Work task: Set down the line that has "Organism: Pleomorphomonas carboxyditropha." and each line beneath it, through the last line of the entries, exactly and with no others.

Available records:
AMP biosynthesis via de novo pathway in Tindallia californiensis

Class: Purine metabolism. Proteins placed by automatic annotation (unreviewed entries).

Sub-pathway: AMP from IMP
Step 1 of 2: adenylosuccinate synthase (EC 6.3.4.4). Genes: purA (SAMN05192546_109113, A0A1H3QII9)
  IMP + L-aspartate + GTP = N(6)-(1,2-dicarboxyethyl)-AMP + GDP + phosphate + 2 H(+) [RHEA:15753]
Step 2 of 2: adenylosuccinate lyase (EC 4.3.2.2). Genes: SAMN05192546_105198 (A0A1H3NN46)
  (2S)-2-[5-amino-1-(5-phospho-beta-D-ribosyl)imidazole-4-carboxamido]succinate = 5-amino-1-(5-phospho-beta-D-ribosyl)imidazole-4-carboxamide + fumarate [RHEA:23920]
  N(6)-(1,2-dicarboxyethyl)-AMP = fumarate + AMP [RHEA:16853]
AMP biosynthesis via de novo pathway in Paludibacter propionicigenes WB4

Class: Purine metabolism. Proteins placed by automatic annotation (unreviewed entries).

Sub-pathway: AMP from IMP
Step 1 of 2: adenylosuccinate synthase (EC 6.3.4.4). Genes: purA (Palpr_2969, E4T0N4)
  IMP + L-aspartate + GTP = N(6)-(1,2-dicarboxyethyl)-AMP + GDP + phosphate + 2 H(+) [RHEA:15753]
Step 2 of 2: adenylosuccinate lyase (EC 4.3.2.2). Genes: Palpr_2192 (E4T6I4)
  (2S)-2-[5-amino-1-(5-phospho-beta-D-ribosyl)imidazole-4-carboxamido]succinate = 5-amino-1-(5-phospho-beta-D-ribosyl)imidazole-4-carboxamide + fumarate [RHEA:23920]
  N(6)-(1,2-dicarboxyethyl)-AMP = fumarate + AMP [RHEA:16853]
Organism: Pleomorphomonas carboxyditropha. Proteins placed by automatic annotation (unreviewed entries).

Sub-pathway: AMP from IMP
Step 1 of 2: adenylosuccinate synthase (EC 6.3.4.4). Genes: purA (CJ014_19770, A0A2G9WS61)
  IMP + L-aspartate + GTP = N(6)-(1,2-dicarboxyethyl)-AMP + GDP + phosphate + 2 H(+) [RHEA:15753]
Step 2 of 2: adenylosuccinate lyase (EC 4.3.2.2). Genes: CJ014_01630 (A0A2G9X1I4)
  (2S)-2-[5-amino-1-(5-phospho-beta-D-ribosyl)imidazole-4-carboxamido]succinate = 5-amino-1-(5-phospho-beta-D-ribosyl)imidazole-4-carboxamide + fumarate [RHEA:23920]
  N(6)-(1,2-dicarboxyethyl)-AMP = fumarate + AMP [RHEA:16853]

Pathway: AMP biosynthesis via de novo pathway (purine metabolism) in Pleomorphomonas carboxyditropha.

Answer for the task:
Organism: Pleomorphomonas carboxyditropha. Proteins placed by automatic annotation (unreviewed entries).

Sub-pathway: AMP from IMP
Step 1 of 2: adenylosuccinate synthase (EC 6.3.4.4). Genes: purA (CJ014_19770, A0A2G9WS61)
  IMP + L-aspartate + GTP = N(6)-(1,2-dicarboxyethyl)-AMP + GDP + phosphate + 2 H(+) [RHEA:15753]
Step 2 of 2: adenylosuccinate lyase (EC 4.3.2.2). Genes: CJ014_01630 (A0A2G9X1I4)
  (2S)-2-[5-amino-1-(5-phospho-beta-D-ribosyl)imidazole-4-carboxamido]succinate = 5-amino-1-(5-phospho-beta-D-ribosyl)imidazole-4-carboxamide + fumarate [RHEA:23920]
  N(6)-(1,2-dicarboxyethyl)-AMP = fumarate + AMP [RHEA:16853]

Pathway: AMP biosynthesis via de novo pathway (purine metabolism) in Pleomorphomonas carboxyditropha.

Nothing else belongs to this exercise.